When the word "biosynthesis" shows up in a line of the data below, copy that whole line.
Material shown START
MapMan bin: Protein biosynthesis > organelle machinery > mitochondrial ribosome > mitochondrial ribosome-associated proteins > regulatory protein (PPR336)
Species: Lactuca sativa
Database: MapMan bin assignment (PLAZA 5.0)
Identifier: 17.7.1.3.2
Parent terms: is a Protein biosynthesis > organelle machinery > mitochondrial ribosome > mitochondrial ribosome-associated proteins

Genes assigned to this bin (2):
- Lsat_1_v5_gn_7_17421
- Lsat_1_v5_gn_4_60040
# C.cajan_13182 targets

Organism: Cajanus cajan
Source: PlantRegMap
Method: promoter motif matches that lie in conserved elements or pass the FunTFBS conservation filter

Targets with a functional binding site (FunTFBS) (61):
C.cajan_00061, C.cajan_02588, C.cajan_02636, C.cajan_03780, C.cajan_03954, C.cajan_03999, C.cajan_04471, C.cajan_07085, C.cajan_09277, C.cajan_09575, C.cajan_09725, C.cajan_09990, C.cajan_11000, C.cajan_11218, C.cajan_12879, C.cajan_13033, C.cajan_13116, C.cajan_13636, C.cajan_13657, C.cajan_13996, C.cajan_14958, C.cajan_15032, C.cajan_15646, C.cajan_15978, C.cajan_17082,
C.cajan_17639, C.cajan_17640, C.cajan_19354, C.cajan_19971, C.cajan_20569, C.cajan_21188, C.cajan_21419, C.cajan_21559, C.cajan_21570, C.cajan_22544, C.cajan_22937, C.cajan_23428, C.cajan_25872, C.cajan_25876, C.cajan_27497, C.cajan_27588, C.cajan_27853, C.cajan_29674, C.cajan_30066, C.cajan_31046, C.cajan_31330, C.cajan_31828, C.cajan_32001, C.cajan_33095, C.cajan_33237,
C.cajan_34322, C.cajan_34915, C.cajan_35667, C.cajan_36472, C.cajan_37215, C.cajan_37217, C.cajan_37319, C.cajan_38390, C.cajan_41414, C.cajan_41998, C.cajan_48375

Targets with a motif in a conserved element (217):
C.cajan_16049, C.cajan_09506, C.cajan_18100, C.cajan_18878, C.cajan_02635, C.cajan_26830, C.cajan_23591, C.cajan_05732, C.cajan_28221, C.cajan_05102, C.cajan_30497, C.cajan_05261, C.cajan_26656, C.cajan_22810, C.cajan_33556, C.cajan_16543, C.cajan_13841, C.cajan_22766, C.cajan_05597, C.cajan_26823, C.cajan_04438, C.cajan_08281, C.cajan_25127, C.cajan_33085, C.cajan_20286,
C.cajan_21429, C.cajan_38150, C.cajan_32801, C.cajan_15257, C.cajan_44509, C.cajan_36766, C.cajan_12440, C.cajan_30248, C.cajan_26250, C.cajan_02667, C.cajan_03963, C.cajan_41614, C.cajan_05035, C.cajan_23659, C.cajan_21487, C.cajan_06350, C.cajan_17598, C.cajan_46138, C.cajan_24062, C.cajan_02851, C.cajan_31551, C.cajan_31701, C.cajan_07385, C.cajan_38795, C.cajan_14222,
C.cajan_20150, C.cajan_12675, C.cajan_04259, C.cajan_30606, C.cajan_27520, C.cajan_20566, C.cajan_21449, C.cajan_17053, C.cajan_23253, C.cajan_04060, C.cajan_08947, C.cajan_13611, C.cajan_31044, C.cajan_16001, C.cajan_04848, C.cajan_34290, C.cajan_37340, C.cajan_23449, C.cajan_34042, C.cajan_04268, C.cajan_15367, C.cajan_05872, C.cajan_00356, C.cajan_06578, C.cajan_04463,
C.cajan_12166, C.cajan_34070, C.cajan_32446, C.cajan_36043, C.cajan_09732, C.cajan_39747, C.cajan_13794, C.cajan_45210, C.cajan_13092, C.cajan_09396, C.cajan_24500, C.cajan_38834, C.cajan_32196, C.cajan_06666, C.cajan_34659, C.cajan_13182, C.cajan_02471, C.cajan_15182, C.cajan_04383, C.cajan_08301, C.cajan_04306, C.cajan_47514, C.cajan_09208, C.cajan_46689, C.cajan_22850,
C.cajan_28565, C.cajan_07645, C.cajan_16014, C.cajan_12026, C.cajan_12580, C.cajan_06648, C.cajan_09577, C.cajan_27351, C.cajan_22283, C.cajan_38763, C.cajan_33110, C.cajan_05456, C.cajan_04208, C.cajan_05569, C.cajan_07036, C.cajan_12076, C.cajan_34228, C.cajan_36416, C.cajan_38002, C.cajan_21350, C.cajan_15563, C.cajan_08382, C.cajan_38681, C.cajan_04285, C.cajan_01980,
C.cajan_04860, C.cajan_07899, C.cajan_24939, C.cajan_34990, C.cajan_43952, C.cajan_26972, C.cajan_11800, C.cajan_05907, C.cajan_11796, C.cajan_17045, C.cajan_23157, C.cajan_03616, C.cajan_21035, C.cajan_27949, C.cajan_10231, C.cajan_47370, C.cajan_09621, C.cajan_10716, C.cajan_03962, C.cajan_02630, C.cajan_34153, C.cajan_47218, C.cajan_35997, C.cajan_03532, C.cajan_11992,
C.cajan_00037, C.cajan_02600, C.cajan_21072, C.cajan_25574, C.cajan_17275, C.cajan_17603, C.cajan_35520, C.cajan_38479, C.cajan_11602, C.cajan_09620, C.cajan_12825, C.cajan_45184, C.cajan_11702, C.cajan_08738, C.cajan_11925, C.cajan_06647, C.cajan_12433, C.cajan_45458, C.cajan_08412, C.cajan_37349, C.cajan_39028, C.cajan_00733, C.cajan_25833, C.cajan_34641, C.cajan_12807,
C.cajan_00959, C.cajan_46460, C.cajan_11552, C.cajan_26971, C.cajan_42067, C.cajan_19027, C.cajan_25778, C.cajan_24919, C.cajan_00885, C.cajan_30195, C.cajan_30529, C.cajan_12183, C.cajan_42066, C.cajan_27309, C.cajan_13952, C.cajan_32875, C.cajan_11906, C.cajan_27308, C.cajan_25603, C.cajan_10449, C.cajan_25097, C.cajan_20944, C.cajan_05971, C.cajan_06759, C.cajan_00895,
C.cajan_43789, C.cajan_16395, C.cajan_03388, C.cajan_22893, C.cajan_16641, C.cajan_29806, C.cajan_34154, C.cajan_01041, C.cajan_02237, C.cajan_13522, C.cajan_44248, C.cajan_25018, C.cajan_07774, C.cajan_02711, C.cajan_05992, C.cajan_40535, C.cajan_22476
Material shown END
Material shown START
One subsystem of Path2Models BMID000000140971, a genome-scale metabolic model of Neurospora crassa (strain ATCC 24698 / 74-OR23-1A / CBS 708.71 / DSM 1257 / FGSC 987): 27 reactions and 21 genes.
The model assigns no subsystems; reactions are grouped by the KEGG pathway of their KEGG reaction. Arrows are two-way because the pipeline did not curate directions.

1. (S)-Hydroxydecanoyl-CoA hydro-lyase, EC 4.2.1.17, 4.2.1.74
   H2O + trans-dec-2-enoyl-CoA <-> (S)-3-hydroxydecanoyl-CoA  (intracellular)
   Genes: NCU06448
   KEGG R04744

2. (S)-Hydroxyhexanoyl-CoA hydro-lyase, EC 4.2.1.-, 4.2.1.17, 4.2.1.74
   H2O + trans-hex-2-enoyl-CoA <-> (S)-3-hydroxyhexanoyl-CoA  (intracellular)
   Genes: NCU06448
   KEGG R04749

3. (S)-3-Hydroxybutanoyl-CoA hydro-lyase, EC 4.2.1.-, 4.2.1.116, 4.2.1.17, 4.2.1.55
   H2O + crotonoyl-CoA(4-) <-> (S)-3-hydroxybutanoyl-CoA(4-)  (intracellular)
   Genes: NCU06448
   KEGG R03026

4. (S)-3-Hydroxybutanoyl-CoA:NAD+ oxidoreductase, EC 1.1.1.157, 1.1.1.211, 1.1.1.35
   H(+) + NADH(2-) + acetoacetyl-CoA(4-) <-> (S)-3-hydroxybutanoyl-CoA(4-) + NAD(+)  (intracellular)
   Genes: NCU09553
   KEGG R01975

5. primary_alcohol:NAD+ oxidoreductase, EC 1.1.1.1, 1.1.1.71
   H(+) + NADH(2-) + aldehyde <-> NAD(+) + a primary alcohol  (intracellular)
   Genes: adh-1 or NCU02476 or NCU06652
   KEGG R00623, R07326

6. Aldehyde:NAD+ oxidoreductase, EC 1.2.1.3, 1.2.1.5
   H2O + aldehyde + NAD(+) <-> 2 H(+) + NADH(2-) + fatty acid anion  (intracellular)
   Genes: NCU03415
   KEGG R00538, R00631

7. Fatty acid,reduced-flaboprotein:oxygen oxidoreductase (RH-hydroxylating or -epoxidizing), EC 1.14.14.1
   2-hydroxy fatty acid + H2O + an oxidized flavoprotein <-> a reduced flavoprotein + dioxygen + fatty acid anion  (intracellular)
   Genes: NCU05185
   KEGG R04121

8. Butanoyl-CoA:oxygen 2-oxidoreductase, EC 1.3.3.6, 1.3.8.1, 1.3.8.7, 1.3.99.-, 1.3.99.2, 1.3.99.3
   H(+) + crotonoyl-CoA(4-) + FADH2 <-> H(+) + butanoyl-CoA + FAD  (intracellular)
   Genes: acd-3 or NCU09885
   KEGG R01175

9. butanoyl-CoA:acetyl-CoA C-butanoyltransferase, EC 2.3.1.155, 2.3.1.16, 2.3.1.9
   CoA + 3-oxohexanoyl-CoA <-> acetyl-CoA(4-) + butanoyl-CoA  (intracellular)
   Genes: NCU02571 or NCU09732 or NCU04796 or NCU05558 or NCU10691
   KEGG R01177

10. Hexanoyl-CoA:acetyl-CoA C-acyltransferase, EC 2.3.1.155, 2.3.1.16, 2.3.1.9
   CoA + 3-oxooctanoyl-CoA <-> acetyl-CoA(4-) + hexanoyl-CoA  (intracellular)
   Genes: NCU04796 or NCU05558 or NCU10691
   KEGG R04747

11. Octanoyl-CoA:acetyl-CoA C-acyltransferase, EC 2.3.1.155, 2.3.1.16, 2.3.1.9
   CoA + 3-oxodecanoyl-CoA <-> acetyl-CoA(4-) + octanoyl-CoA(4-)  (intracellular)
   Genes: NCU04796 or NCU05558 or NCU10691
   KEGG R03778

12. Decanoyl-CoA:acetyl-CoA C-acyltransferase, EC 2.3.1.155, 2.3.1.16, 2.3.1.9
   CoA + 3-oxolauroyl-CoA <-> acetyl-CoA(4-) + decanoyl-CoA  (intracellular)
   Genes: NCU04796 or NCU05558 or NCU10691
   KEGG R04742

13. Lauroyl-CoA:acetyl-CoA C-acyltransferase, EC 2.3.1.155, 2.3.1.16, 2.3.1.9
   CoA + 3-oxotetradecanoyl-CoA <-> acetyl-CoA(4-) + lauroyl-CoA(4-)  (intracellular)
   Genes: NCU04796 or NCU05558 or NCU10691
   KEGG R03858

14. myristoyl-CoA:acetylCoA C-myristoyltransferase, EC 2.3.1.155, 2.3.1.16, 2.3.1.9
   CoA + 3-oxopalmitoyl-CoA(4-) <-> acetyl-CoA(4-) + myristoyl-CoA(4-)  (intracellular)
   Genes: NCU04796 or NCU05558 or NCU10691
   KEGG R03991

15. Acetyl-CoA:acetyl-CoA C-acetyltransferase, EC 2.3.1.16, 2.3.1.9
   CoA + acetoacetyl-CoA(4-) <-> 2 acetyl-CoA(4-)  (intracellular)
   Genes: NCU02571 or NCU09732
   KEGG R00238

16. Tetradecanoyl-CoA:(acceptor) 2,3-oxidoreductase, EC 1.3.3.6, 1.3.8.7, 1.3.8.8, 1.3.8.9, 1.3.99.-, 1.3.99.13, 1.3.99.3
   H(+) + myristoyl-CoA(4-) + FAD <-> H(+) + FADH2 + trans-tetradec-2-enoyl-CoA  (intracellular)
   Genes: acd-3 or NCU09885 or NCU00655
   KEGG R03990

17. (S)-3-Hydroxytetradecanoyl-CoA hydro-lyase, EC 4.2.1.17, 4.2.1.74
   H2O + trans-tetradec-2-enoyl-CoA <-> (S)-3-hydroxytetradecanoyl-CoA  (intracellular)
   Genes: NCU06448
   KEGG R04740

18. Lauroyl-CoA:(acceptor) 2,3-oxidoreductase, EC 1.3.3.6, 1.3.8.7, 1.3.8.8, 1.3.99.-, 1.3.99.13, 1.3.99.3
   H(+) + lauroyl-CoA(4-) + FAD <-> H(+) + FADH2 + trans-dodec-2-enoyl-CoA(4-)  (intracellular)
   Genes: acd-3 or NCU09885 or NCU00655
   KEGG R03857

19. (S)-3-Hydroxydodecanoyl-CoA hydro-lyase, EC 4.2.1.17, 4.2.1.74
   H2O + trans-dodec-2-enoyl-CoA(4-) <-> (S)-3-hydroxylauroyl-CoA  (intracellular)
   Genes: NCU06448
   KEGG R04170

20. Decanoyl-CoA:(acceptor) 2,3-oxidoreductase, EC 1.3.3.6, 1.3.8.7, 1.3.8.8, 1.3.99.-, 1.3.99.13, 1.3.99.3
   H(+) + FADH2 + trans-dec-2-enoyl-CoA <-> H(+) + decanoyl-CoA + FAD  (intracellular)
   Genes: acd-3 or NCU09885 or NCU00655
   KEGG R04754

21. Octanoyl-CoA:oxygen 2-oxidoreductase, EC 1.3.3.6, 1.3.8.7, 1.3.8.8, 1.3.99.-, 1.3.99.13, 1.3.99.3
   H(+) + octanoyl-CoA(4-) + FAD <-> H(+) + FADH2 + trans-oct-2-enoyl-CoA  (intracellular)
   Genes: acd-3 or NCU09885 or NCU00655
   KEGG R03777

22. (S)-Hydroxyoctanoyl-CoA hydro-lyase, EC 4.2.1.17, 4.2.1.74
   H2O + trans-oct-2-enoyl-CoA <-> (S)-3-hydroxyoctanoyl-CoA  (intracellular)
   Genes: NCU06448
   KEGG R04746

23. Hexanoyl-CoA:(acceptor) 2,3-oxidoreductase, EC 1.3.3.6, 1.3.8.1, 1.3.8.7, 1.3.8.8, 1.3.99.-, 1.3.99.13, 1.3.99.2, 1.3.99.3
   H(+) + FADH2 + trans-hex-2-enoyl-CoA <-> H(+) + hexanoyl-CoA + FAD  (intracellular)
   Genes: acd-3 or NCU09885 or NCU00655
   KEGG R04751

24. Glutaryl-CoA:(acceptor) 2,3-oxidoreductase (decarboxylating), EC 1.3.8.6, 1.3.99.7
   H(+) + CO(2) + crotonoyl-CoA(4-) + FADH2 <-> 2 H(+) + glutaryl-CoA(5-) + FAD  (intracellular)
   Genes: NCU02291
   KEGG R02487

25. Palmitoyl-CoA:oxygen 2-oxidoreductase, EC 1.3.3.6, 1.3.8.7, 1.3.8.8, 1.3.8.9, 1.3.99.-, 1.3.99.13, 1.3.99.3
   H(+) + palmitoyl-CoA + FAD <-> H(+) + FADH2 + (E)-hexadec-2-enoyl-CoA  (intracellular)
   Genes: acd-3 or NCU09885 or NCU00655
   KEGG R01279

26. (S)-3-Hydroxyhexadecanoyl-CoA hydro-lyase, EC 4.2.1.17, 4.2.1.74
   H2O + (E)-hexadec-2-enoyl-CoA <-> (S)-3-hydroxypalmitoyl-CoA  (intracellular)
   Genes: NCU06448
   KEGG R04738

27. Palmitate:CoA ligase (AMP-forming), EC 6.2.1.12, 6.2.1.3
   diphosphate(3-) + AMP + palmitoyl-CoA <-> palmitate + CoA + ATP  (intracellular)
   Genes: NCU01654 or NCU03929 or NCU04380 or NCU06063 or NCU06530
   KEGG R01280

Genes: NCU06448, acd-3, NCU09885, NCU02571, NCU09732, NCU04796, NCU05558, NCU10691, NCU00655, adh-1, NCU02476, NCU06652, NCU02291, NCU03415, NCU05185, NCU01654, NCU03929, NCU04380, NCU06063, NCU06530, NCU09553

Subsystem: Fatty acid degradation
Material shown END
(Written reply)
MapMan bin: Protein biosynthesis > organelle machinery > mitochondrial ribosome > mitochondrial ribosome-associated proteins > regulatory protein (PPR336)
Parent terms: is a Protein biosynthesis > organelle machinery > mitochondrial ribosome > mitochondrial ribosome-associated proteins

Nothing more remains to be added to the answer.